Le reconnaissant aux animaux qui l'accompagnent, le dealer sort de l'ombre de l'arbre et l'intercepte après s'être assuré qu'ils sont seuls.
— La même qu'hier, m'sieu ?
Probablement pas âgé de plus de 17 ans, le gamin, sous ses airs de racaille, n'a visiblement pas les épaules pour le boulot dans lequel il s'est lancé. Pete ne lui donne que quelques semaines, quelques mois s'il a de la chance, avant de se faire choper, si pas par les flics, au moins par une bande ou un dealer plus imposant.
Ses propres problèmes occultent pourtant bien vite sa fenêtre de compassion et il hoche la tête en signe d'assentiment. Le gamin sort d'une de ses poches un petit sachet de poudre blanche, empoche à la place le billet que lui tend Pete et s'éloigne de lui dés la transaction conclue.

Heureux de sentir l'air froid le revivifier un peu, Peter laisse la balade des chiens s'éterniser encore 20 minutes puis il rentre à l'appartement. Là, il récupère le carnet qu'il a abandonné plus tôt sur la table d'appoint dans l'entrée et en feuillette encore les dernières pages. Le nom de Carl est présent partout. Des dessins de ses mains, de sa bouche, de son corps parsèment les feuillets qu'il froisse en tournant les pages. Après avoir passé des années à combattre cette obsession, comment a-t-il pu se laisser embarquer dans un fantasme aussi réaliste ? Alors que le carnet lui échappe et tombe entre ses pieds, Peter remarque les tremblements qui agitent ses mains depuis plusieurs minutes. Sans un regard supplémentaire pour celui-ci, il redresse la tête et se dirige vers le salon, où il s'effondre dans le divan d'angle devant la fenêtre.
Il ne voit pas que sur la page restée ouverte une photo de Carl, prise lors de leur séjour en Thaïlande cinq ans plus tôt, lui sourit. Prise par un de leurs amis alors qu'ils jouent dans les vagues translucides de l'océan Indien, elle montre un Carl en short de bain et aux cheveux mouillés lui sauter sur le dos pour lui faire boire la tasse. Son regard, comme son sourire, est tendre et enjoué. Encore accrochés à Pete moins d'une seconde avant le déclenchement, ses yeux, attirés par l'objectif de l'appareil photo probablement après un appel du photographe, n'ont rien perdus de la douceur avec laquelle ils se posent généralement sur lui.

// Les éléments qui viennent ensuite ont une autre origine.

A KEGG organism pathway
Organism: Geobacillus kaustophilus (Prokaryotes > Bacteria > Bacilli > Geobacillus)

[Reaction sequence 1]
Step 1: Phosphatidate => CDP-diacylglycerol. CTP + Phosphatidate <=> Diphosphate + CDP-diacylglycerol (R01799, EC 2.7.7.41). Catalysed by phosphatidate cytidylyltransferase: GK1254.
Step 2: CDP-diacylglycerol => Phosphatidylserine. CDP-diacylglycerol + L-Serine <=> CMP + Phosphatidylserine (R01800, EC 2.7.8.8). Catalysed by CDP-diacylglycerol---serine O-phosphatidyltransferase: GK2529.
Step 3: Phosphatidylserine => Phosphatidylethanolamine. Phosphatidylserine <=> Phosphatidylethanolamine + CO2 (R02055, EC 4.1.1.65). Catalysed by phosphatidylserine decarboxylase: GK2528.

[Further reactions]
  1,2-Diacyl-sn-glycerol => Phosphatidate. ATP + 1,2-Diacyl-sn-glycerol <=> ADP + Phosphatidate (R02240, EC 2.7.1.107). Catalysed by diacylglycerol kinase (ATP): GK0341.
  sn-Glycero-3-phosphocholine => sn-Glycerol 3-phosphate + Choline. sn-Glycero-3-phosphocholine + H2O <=> Choline + sn-Glycerol 3-phosphate (R01030, EC 3.1.4.46). Catalysed by glycerophosphoryl diester phosphodiesterase: glpQ (GK1814), GK2385.
  sn-Glycerol 3-phosphate <=> Glycerone phosphate. sn-Glycerol 3-phosphate + NAD+ <=> Glycerone phosphate + NADH + H+ (R00842, EC 1.1.1.94). Catalysed by glycerol-3-phosphate dehydrogenase (NAD(P)+): GK2220.
  1-Acyl-sn-glycerol 3-phosphate => Phosphatidate. Phosphatidate + CoA <=> 1-Acyl-sn-glycerol 3-phosphate + Acyl-CoA (R02241, EC 2.3.1.51). Catalysed by 1-acyl-sn-glycerol-3-phosphate acyltransferase: GK2226.
  sn-Glycerol 1-phosphate => Heptaprenylglyceryl phosphate. sn-Glycerol 1-phosphate + all-trans-Heptaprenyl diphosphate <=> Heptaprenylglyceryl phosphate + Diphosphate (R12699, EC 2.5.1.-). Catalysed by heptaprenylglyceryl phosphate synthase: GK0274.
  Heptaprenylglycerol => Diacetylheptaprenylglycerol. Heptaprenylglycerol + 2 Acetyl-CoA <=> Diacetylheptaprenylglycerol + 2 CoA (R12701, EC 2.3.1.-). Catalysed by heptaprenylglycerol acetyltransferase: GK3078.
  sn-Glycerol 3-phosphate <=> Glycerone phosphate. sn-Glycerol 3-phosphate + NADP+ <=> Glycerone phosphate + NADPH + H+ (R00844, EC 1.1.1.94). Catalysed by glycerol-3-phosphate dehydrogenase (NAD(P)+): GK2220.
  sn-Glycerol 3-phosphate <=> Glycerone phosphate. sn-Glycerol 3-phosphate + FAD <=> Glycerone phosphate + FADH2 (R00848, EC 1.1.5.3). Catalysed by glycerol-3-phosphate dehydrogenase: GK2153.
  sn-Glycerol 3-phosphate => 1-Acyl-sn-glycerol 3-phosphate. Acyl phosphate + sn-Glycerol 3-phosphate <=> 1-Acyl-sn-glycerol 3-phosphate + Orthophosphate (R12241, EC 2.3.1.275). Catalysed by acyl phosphate:glycerol-3-phosphate acyltransferase: GK1766.
  sn-Glycero-3-phosphoethanolamine => Ethanolamine + sn-Glycerol 3-phosphate. sn-Glycero-3-phosphoethanolamine + H2O <=> Ethanolamine + sn-Glycerol 3-phosphate (R01470, EC 3.1.4.46). Catalysed by glycerophosphoryl diester phosphodiesterase: glpQ, GK2385.
  CDP-diacylglycerol => Phosphatidylglycerophosphate. CDP-diacylglycerol + sn-Glycerol 3-phosphate <=> CMP + Phosphatidylglycerophosphate (R01801, EC 2.7.8.5). Catalysed by CDP-diacylglycerol---glycerol-3-phosphate 3-phosphatidyltransferase: pgsA (GK1293).
  Phosphatidylglycerophosphate => Phosphatidylglycerol. Phosphatidylglycerophosphate + H2O <=> Phosphatidylglycerol + Orthophosphate (R02029, EC 3.1.3.27). Catalysed by phosphatidylglycerophosphatase: GK2526.
  Phosphatidylglycerol => Cardiolipin. 2 Phosphatidylglycerol <=> Cardiolipin + Glycerol (R07390, EC 2.7.8.-). Catalysed by cardiolipin synthase A/B: GK0820, GK3399.

This pathway is Glycerophospholipid metabolism - Geobacillus kaustophilus.
KEGG pathway gka00564
Class: Metabolism > Lipid metabolism

[Modules complete in this genome]
  Phosphatidylethanolamine (PE) biosynthesis, PA => PS => PE (M00093)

Sur le tapis devant le divan, les chiens jouent avec une vieille peluche à la fourrure jaune délavé. Affalé sur les coussins, Pete les regarde un instant, tentant de lutter contre ses démons, les doigts de sa main droite s'étendant et se refermant inlassablement sans qu'il y prenne garde. Quand un aboiement de Zeus le sort de ses pensées, il étend le bras vers l'appui de fenêtre et y prend une seringue posée là quelques heures auparavant. Alors qu'il la pose sur sa cuisse et qu'il se tortille pour aller chercher le petit sachet de poudre dans sa poche de jean, le téléphone vibre contre sa main, annonçant un nouveau message. Instinctivement, c'est ce dernier qu'il sort de sa poche, repoussant encore un peu sa nouvelle prise de coke. Sans se l'avouer, il espère un message de Carl, bien qu'il n'ait pas répondu aux six derniers que celui-ci lui a envoyé. En l'ouvrant, pourtant, il découvre un SMS de Katia. Il le parcourt, renverse la tête en arrière et soupire. Pendant plusieurs minutes il reste dans cette position, fermant les yeux, inspirant et expirant calmement en faisant le vide dans son esprit. Il lâche le smartphone qui tombe entre ses cuisses et se met en veille quelques secondes après.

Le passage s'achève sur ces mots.